[PROVIDED RECORDS]
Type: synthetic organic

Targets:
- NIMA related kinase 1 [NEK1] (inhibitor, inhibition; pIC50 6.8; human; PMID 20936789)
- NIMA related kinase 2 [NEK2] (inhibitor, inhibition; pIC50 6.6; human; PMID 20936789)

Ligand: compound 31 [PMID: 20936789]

* * *

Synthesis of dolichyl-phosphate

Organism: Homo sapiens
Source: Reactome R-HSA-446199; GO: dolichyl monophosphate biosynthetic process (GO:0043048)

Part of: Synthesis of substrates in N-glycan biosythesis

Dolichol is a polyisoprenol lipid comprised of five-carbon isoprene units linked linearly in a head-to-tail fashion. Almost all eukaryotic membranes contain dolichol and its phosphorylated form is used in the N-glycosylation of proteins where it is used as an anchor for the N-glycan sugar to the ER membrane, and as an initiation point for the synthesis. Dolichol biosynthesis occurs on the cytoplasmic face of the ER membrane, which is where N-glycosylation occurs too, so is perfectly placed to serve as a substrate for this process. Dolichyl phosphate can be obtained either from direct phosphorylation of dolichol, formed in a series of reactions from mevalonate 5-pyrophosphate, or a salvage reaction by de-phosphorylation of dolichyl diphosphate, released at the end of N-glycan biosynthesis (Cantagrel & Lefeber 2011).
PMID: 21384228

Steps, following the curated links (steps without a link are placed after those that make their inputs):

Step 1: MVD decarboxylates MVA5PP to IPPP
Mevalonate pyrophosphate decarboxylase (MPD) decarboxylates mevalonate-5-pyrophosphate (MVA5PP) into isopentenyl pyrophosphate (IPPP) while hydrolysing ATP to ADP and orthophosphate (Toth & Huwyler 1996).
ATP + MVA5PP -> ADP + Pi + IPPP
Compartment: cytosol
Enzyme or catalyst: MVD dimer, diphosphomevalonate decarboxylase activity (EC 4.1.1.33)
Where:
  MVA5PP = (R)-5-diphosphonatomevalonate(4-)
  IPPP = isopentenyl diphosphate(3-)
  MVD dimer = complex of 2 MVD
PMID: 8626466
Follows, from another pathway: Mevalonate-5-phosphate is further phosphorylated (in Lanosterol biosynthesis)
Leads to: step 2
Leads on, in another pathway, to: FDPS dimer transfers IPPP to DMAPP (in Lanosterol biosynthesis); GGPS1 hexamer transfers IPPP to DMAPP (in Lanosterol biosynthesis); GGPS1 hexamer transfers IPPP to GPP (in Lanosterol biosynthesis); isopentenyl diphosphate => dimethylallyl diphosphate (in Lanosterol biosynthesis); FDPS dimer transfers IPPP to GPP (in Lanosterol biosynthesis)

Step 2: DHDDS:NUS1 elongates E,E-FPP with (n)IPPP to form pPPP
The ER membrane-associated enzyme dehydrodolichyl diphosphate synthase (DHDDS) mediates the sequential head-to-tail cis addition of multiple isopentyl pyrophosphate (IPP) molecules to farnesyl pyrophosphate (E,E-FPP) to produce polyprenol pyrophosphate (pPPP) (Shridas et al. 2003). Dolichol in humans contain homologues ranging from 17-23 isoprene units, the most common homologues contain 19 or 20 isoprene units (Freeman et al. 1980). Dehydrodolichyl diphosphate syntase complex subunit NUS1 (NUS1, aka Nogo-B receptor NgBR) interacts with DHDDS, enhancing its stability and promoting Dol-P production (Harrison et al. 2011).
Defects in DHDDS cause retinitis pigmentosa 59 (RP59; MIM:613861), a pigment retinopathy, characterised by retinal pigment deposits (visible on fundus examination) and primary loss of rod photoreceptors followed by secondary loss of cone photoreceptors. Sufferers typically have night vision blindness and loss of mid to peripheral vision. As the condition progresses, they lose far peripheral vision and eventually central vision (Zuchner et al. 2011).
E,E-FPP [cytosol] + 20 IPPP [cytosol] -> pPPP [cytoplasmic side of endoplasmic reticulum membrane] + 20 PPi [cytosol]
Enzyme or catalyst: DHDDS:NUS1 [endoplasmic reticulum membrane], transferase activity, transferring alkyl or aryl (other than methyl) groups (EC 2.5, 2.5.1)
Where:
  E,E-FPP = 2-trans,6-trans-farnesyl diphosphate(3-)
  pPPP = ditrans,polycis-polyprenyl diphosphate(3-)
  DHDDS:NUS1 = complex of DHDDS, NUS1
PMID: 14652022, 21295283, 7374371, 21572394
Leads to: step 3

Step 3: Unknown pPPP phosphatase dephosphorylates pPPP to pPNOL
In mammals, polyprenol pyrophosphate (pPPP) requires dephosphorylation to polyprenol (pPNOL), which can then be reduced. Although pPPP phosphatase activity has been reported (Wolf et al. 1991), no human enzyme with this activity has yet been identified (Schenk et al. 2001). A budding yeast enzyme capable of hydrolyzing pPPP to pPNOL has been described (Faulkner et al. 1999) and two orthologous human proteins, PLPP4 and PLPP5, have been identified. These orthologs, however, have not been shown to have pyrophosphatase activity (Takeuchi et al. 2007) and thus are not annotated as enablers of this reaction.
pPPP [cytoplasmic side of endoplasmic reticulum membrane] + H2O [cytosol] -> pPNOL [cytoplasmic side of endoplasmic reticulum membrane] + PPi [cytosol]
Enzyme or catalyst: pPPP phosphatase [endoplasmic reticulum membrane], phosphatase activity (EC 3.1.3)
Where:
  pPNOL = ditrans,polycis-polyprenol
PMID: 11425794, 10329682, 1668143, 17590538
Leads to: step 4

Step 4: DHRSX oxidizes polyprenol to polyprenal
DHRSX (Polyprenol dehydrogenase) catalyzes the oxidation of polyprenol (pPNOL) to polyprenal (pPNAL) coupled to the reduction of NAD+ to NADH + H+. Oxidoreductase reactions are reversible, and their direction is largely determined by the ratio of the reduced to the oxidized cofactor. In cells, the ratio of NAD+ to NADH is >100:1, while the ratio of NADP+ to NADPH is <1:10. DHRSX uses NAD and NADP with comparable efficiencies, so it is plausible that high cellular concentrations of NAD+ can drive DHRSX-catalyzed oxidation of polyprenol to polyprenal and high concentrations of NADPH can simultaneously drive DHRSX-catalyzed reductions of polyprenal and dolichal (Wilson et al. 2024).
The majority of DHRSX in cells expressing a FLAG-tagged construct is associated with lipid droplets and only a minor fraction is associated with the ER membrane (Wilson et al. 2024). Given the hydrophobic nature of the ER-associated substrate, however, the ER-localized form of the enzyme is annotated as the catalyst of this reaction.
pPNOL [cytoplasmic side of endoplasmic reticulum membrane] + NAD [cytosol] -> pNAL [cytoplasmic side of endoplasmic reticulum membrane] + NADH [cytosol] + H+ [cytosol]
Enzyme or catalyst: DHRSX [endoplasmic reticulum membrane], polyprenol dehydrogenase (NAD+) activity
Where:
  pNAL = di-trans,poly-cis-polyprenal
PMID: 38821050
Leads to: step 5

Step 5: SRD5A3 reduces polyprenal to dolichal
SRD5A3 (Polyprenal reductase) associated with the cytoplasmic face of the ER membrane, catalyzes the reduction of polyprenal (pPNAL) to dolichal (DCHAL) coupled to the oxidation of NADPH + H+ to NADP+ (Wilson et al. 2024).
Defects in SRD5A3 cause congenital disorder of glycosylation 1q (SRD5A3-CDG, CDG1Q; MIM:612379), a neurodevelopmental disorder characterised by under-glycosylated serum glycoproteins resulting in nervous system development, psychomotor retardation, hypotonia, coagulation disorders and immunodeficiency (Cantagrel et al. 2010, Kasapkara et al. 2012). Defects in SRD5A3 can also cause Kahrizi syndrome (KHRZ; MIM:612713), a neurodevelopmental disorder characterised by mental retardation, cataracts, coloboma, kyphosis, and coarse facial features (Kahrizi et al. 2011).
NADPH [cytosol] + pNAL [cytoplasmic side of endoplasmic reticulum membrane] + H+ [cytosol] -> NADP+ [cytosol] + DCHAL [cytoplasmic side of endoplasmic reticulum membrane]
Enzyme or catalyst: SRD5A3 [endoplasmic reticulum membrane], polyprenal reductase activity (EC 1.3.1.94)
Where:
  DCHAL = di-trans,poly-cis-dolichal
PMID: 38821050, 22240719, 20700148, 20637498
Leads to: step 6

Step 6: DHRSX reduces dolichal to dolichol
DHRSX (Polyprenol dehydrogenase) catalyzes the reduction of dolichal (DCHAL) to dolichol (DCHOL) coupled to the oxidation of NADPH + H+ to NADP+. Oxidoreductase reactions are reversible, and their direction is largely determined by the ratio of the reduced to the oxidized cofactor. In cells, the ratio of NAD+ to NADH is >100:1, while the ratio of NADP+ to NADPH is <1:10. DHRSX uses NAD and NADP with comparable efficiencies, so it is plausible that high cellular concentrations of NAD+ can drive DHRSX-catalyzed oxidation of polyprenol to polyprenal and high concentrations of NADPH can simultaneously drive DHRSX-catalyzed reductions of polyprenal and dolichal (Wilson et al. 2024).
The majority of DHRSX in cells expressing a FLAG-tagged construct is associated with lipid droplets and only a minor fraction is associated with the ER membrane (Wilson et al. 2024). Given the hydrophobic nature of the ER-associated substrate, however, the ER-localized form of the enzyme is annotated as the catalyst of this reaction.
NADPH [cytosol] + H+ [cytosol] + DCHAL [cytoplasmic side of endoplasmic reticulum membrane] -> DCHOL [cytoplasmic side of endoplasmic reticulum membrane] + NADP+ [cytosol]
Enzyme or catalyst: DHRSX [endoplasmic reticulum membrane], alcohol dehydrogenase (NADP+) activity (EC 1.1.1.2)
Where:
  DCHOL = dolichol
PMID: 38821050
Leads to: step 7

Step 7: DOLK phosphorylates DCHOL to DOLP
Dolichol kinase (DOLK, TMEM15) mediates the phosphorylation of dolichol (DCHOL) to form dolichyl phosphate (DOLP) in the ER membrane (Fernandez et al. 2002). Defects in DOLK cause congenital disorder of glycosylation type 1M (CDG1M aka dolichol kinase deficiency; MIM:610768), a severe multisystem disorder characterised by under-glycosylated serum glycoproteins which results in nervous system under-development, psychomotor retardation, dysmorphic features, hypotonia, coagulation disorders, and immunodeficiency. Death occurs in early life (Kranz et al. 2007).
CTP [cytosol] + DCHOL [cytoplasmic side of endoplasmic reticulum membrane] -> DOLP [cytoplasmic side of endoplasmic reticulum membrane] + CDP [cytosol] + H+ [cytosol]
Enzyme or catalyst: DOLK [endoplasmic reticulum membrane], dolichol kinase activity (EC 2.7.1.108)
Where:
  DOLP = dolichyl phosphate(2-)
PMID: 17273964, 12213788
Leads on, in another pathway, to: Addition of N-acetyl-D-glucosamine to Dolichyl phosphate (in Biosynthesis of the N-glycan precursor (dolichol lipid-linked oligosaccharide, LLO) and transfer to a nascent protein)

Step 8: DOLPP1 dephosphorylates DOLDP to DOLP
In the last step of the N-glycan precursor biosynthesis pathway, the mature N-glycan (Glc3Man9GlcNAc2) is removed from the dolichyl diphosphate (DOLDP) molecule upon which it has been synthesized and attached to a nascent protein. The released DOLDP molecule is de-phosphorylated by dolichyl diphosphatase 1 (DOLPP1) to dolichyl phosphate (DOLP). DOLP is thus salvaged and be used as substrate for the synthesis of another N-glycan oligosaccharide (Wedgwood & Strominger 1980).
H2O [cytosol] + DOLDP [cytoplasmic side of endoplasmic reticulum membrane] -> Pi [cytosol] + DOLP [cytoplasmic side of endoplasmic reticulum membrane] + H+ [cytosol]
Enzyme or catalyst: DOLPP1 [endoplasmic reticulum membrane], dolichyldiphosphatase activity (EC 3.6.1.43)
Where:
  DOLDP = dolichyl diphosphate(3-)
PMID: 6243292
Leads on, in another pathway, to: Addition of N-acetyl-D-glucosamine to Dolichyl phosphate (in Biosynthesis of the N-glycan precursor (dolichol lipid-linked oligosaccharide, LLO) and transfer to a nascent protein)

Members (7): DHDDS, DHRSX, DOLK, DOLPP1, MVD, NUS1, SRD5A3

---

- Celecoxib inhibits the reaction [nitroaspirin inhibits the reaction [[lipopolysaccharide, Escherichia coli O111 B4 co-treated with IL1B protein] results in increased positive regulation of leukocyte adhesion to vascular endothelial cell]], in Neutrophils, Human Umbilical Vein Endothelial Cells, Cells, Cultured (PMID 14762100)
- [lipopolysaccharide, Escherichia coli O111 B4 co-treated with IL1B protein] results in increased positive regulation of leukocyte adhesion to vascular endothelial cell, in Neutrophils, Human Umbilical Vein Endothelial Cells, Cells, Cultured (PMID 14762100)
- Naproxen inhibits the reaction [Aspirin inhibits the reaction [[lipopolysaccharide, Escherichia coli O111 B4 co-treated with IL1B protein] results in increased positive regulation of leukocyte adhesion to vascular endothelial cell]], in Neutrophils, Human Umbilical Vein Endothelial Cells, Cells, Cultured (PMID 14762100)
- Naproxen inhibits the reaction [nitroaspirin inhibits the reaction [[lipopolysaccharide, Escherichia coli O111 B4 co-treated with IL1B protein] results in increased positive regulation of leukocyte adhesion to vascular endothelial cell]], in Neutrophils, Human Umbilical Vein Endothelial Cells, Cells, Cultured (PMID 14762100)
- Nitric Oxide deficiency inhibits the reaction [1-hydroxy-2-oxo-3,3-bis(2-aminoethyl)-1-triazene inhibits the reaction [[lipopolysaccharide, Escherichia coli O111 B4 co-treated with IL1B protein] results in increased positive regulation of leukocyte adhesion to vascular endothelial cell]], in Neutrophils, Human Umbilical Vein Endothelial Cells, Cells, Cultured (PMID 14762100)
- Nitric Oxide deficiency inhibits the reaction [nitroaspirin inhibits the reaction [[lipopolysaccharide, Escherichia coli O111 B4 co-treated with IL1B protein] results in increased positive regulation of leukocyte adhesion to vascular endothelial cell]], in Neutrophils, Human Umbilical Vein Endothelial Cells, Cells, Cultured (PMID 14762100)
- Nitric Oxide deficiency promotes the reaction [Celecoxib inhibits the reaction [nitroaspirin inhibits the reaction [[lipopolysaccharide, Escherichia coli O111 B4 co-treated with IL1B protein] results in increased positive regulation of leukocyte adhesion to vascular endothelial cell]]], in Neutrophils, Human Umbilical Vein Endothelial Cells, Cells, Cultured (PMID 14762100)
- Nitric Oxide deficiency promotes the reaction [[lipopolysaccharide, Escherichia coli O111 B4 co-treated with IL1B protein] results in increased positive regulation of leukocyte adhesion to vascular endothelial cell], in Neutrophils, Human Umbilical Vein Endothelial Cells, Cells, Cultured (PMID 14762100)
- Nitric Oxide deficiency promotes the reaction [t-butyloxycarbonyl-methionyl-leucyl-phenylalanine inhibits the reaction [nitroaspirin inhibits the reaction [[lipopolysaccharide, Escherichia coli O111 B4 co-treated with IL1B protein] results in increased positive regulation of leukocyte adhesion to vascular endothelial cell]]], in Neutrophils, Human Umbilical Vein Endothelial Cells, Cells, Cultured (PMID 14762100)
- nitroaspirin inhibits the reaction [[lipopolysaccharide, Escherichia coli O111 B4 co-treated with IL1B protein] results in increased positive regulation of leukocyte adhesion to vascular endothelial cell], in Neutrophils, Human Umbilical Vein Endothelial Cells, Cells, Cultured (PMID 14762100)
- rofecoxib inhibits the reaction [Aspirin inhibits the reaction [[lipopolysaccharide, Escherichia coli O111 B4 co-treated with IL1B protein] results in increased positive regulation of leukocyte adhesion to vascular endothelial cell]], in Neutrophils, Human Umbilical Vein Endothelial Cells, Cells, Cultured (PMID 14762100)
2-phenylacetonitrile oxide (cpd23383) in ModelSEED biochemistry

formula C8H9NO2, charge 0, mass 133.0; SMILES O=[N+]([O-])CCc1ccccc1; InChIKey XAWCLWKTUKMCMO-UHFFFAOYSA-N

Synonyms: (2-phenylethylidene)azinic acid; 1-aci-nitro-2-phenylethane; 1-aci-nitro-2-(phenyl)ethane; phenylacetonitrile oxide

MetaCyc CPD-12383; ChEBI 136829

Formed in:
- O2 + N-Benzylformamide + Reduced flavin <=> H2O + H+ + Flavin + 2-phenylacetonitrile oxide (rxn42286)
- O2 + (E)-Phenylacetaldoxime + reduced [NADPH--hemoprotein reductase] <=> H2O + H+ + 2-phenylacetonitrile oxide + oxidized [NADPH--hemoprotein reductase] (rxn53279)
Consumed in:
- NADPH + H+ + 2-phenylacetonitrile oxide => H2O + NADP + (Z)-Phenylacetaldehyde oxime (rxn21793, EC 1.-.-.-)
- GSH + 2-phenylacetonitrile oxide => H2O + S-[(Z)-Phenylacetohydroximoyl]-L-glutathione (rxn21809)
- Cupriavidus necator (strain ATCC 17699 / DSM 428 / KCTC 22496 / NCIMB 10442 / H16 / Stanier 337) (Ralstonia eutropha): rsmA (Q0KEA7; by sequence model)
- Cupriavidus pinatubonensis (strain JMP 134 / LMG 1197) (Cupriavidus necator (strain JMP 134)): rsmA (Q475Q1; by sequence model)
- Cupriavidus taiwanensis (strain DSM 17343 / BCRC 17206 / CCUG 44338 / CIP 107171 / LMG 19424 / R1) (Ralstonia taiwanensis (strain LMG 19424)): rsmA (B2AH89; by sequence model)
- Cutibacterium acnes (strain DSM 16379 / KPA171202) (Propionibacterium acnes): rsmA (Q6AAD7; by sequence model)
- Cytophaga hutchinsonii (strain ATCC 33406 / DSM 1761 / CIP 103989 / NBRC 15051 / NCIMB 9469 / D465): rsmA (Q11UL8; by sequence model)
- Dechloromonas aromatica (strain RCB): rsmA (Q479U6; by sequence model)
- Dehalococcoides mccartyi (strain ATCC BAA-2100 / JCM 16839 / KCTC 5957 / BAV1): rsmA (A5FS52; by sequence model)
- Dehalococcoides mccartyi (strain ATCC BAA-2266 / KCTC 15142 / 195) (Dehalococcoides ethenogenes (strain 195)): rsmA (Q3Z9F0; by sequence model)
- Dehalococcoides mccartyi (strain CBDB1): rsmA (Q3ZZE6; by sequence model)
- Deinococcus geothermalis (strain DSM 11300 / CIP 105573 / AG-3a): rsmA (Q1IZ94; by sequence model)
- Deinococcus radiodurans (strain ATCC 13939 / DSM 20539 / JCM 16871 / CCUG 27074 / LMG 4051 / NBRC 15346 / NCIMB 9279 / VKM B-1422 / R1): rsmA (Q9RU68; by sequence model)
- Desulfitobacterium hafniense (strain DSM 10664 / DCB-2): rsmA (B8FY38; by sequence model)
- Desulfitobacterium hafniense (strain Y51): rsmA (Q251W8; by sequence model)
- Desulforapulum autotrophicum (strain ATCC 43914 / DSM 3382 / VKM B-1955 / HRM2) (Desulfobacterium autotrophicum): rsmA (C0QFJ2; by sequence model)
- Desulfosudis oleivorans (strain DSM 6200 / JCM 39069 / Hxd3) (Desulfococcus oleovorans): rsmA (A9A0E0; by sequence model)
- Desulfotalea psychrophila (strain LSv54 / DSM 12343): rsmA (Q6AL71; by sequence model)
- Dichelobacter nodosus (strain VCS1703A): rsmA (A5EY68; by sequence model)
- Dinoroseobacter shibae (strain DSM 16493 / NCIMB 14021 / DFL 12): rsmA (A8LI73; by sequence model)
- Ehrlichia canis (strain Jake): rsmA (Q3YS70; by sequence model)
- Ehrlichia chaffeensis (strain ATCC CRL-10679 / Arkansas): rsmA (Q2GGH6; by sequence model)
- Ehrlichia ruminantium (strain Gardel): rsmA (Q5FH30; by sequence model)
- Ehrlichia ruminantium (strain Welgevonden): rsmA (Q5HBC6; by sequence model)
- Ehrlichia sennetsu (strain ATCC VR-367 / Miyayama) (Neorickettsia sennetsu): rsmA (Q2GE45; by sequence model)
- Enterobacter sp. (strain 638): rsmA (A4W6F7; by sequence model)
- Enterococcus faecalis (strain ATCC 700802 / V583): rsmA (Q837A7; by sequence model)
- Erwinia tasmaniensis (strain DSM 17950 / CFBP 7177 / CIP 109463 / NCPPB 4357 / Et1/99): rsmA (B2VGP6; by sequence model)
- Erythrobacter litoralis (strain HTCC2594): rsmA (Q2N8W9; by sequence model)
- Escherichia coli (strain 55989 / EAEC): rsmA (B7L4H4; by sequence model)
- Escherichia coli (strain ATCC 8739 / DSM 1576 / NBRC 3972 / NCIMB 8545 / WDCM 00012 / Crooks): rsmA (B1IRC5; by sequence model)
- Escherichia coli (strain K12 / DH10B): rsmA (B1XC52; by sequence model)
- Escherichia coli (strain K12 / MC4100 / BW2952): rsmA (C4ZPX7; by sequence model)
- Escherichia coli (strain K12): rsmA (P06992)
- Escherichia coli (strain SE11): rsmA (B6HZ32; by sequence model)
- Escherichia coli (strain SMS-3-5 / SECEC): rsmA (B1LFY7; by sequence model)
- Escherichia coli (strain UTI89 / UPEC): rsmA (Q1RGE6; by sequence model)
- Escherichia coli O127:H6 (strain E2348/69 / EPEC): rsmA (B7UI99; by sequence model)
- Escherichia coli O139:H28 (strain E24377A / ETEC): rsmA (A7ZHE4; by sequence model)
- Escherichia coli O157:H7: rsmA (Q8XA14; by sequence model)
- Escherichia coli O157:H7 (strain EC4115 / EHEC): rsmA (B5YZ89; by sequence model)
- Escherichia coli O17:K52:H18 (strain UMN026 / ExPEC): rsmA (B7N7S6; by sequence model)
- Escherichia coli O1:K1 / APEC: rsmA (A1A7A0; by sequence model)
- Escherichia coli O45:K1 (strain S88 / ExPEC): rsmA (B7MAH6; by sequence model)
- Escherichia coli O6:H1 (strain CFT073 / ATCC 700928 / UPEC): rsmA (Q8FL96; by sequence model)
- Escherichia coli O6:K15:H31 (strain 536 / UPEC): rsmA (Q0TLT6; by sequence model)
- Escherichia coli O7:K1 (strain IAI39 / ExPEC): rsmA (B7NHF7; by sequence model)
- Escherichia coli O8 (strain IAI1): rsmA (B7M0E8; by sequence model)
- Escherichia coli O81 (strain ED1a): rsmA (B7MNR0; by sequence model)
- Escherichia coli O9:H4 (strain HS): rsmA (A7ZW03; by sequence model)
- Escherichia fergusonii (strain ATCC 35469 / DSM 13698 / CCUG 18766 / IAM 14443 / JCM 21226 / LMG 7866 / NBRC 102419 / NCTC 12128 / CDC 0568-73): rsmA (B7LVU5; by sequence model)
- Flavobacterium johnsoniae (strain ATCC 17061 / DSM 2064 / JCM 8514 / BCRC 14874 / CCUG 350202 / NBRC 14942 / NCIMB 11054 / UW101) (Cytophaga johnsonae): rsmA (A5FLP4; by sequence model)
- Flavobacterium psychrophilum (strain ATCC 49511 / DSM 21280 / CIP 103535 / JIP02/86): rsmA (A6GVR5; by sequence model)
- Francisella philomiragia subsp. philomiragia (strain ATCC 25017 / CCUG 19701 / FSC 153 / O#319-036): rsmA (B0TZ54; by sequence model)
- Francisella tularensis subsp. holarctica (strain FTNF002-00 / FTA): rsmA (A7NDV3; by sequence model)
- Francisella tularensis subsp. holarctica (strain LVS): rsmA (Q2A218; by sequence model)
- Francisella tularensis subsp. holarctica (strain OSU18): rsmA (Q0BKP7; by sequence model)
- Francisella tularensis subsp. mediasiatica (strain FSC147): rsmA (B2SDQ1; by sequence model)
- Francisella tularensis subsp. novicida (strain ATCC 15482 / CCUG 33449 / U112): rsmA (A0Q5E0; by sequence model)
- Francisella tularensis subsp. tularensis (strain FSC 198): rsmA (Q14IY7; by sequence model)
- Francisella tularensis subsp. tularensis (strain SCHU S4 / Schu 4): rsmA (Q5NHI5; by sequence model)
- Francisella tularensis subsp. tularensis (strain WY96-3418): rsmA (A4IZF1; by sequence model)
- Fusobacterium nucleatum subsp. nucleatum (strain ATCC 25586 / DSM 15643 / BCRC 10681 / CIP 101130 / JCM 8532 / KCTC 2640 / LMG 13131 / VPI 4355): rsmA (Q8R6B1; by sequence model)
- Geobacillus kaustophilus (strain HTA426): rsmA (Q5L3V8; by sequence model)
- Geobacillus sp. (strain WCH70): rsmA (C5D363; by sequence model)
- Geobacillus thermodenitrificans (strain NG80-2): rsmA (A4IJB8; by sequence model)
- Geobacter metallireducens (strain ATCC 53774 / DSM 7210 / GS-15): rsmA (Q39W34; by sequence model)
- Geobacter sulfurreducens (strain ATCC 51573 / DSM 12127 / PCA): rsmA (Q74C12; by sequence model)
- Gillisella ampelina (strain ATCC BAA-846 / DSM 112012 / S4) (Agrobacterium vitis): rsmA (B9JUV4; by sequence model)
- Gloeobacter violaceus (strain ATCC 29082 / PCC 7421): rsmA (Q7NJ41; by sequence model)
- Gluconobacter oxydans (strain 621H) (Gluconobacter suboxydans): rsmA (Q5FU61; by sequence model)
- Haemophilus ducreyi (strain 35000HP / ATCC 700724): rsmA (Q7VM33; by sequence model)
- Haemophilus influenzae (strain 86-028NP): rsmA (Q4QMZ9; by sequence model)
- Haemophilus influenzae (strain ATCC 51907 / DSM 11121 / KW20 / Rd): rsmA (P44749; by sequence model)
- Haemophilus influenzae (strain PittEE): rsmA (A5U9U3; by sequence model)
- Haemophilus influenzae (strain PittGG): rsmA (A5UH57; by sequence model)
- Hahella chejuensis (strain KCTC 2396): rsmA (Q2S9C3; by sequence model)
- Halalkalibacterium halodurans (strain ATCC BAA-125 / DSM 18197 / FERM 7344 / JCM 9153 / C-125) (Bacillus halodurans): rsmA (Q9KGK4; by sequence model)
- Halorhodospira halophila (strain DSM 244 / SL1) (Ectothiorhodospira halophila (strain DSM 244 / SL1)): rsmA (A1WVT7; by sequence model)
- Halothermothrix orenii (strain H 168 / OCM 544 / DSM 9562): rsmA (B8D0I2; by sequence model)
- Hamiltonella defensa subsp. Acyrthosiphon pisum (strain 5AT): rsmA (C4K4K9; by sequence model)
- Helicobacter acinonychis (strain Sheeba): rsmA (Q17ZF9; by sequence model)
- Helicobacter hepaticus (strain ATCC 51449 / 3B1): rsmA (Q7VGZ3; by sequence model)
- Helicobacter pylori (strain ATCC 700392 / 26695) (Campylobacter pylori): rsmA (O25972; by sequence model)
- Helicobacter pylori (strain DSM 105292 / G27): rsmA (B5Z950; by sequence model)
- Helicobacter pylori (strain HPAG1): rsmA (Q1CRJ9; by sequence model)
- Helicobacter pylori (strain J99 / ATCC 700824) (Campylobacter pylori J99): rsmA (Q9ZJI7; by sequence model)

[AIM OF THE TASK] Look through the data above. Find each line with the string "tularensis" and copy it.

[EXPECTED ANSWER]
- Francisella tularensis subsp. holarctica (strain FTNF002-00 / FTA): rsmA (A7NDV3; by sequence model)
- Francisella tularensis subsp. holarctica (strain LVS): rsmA (Q2A218; by sequence model)
- Francisella tularensis subsp. holarctica (strain OSU18): rsmA (Q0BKP7; by sequence model)
- Francisella tularensis subsp. mediasiatica (strain FSC147): rsmA (B2SDQ1; by sequence model)
- Francisella tularensis subsp. novicida (strain ATCC 15482 / CCUG 33449 / U112): rsmA (A0Q5E0; by sequence model)
- Francisella tularensis subsp. tularensis (strain FSC 198): rsmA (Q14IY7; by sequence model)
- Francisella tularensis subsp. tularensis (strain SCHU S4 / Schu 4): rsmA (Q5NHI5; by sequence model)
- Francisella tularensis subsp. tularensis (strain WY96-3418): rsmA (A4IZF1; by sequence model)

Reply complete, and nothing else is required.